» Task to complete:
Look through the entries below. Report each line that has the word "Epoxy" in it.

====== Data records ======

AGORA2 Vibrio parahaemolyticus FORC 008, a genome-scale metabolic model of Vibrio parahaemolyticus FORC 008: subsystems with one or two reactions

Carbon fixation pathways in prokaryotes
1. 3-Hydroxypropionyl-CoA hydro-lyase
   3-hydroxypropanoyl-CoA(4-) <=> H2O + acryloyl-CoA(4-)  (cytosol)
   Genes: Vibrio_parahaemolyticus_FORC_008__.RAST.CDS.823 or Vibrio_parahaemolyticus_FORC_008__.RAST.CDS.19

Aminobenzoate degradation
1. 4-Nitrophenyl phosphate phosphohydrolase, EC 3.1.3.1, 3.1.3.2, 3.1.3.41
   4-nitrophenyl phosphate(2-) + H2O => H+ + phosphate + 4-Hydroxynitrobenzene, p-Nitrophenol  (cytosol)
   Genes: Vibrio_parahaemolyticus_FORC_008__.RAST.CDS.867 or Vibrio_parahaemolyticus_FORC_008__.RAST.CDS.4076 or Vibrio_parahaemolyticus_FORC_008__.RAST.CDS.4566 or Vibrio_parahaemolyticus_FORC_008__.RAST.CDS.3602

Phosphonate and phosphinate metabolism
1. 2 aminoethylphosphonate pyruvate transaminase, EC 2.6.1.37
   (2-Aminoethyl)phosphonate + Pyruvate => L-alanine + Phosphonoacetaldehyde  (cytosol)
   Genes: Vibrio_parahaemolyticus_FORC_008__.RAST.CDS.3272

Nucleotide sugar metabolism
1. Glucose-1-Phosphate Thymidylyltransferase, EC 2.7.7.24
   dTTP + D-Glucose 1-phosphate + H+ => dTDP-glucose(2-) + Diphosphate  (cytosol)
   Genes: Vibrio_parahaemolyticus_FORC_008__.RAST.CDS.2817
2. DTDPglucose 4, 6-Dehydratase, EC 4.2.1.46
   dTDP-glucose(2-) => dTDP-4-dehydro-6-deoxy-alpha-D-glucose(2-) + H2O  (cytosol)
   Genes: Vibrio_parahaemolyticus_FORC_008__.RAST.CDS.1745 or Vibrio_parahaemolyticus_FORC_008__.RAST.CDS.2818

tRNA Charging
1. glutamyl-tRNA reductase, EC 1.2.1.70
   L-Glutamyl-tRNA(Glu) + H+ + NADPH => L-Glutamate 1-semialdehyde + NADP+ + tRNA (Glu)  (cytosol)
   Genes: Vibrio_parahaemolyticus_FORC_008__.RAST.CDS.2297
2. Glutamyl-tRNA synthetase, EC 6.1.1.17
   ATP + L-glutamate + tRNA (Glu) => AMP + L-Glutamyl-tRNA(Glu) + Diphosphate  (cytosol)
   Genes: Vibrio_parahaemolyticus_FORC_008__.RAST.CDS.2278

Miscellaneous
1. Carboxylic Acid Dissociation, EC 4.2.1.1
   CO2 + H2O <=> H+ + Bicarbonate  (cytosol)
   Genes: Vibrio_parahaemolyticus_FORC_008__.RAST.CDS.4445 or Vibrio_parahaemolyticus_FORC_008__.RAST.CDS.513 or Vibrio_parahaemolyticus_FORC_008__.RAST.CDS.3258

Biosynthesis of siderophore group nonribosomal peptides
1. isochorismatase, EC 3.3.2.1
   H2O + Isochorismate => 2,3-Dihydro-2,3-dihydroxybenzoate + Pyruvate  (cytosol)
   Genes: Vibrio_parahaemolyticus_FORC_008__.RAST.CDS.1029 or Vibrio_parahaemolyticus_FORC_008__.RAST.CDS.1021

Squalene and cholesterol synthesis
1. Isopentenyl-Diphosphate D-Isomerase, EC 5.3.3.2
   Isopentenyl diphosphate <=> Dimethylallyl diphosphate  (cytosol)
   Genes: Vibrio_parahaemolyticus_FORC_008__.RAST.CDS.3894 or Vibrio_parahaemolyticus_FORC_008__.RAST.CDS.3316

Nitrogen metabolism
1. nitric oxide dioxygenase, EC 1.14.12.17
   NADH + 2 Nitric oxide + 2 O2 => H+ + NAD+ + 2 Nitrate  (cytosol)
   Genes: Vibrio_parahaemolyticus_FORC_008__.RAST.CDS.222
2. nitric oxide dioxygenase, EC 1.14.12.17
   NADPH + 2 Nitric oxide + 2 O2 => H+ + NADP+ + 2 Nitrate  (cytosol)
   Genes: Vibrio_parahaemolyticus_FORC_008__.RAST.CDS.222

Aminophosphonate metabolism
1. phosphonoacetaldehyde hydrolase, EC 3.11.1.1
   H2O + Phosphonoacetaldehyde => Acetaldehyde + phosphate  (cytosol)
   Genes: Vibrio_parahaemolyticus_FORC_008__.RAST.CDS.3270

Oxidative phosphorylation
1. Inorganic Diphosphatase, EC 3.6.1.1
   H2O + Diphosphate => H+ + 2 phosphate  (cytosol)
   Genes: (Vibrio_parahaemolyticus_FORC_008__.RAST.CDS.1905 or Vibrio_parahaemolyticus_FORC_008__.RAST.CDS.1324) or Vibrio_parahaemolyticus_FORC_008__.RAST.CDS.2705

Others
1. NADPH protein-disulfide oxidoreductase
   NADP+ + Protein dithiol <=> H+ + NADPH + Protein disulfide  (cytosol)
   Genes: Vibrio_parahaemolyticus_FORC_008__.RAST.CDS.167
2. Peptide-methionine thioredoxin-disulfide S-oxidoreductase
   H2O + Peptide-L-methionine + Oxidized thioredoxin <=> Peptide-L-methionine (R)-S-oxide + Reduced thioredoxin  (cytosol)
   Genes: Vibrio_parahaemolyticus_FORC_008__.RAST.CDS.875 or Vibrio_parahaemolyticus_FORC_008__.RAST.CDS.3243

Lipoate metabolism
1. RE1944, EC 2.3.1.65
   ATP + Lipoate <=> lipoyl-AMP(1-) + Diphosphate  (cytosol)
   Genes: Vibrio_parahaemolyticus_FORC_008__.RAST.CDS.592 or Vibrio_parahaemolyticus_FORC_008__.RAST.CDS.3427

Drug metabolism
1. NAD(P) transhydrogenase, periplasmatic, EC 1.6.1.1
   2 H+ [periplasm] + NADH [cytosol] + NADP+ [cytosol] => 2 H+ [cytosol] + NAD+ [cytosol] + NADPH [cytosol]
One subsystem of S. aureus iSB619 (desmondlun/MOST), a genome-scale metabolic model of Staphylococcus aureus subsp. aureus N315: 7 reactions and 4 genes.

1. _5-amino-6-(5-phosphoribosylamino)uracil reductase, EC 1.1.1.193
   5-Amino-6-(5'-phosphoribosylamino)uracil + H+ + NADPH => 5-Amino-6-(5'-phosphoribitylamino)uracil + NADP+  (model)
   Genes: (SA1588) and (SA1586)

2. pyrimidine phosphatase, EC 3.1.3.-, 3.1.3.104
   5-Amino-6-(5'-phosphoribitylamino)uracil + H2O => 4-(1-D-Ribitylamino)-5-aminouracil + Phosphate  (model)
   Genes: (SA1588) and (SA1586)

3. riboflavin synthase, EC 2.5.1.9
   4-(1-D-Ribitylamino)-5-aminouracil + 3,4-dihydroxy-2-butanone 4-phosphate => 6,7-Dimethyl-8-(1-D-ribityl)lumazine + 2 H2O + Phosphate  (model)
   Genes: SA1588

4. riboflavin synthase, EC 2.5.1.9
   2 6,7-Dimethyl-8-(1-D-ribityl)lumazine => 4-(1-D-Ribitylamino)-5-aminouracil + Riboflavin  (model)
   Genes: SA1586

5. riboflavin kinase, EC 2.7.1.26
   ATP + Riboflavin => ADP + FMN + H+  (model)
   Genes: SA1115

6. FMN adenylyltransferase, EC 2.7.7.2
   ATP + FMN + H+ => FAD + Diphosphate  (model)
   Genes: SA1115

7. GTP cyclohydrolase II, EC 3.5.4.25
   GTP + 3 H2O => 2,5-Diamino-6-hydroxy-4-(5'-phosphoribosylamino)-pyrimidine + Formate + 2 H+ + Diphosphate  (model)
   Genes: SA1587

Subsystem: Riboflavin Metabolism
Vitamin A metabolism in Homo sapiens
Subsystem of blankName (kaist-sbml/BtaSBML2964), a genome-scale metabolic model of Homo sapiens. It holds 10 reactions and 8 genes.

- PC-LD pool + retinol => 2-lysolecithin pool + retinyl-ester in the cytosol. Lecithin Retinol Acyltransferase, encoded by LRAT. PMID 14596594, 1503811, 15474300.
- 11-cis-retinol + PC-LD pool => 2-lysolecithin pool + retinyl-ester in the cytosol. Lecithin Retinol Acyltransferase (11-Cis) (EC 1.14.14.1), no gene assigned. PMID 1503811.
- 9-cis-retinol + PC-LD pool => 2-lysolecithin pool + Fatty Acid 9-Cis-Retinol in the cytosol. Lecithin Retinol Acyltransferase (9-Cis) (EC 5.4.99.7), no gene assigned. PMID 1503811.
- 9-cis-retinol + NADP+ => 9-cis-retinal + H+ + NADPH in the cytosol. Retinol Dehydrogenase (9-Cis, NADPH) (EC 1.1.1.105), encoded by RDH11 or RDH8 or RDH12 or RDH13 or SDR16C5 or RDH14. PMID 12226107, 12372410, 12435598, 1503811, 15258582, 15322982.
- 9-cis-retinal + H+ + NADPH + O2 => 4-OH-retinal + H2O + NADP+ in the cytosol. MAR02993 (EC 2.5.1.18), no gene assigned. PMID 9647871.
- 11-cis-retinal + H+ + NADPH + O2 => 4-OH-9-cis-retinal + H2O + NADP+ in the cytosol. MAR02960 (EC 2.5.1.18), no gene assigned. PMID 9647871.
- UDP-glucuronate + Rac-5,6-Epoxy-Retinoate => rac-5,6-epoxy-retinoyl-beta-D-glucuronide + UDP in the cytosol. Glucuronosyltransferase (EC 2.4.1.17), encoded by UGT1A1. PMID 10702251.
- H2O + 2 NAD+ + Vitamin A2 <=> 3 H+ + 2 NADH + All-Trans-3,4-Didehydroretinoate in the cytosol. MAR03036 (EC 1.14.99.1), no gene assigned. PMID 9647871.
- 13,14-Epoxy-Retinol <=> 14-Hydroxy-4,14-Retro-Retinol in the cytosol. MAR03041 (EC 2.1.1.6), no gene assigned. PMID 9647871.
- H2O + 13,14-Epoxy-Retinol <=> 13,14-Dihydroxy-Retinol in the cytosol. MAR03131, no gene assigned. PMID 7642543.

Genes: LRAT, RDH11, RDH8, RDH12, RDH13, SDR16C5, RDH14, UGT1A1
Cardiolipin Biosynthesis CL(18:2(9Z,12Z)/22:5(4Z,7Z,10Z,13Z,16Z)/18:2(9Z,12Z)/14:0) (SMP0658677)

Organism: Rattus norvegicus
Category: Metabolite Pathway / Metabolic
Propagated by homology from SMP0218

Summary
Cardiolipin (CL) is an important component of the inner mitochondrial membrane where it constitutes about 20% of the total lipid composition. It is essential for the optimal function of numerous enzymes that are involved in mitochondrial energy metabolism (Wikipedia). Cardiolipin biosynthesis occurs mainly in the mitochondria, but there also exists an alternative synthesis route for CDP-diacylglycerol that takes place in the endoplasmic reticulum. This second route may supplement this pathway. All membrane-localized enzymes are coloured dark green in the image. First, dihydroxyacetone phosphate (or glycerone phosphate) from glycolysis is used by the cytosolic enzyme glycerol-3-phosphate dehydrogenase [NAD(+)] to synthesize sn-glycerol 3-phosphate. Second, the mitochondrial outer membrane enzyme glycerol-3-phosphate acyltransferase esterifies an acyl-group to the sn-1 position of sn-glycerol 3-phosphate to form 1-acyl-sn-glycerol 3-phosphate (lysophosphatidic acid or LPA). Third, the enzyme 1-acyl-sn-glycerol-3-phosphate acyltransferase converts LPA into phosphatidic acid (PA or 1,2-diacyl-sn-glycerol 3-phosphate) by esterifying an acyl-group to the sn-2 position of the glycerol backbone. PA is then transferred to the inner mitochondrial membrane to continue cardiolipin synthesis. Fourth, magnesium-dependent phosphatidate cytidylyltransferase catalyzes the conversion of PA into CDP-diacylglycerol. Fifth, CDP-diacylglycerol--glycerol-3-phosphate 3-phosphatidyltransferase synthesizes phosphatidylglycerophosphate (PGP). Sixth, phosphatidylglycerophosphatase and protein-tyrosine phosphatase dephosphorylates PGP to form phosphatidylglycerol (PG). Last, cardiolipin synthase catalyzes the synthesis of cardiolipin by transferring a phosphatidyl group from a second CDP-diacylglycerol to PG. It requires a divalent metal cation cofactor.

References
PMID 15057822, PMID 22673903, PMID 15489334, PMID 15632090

======

» Response below:
- UDP-glucuronate + Rac-5,6-Epoxy-Retinoate => rac-5,6-epoxy-retinoyl-beta-D-glucuronide + UDP in the cytosol. Glucuronosyltransferase (EC 2.4.1.17), encoded by UGT1A1. PMID 10702251.
- 13,14-Epoxy-Retinol <=> 14-Hydroxy-4,14-Retro-Retinol in the cytosol. MAR03041 (EC 2.1.1.6), no gene assigned. PMID 9647871.
- H2O + 13,14-Epoxy-Retinol <=> 13,14-Dihydroxy-Retinol in the cytosol. MAR03131, no gene assigned. PMID 7642543.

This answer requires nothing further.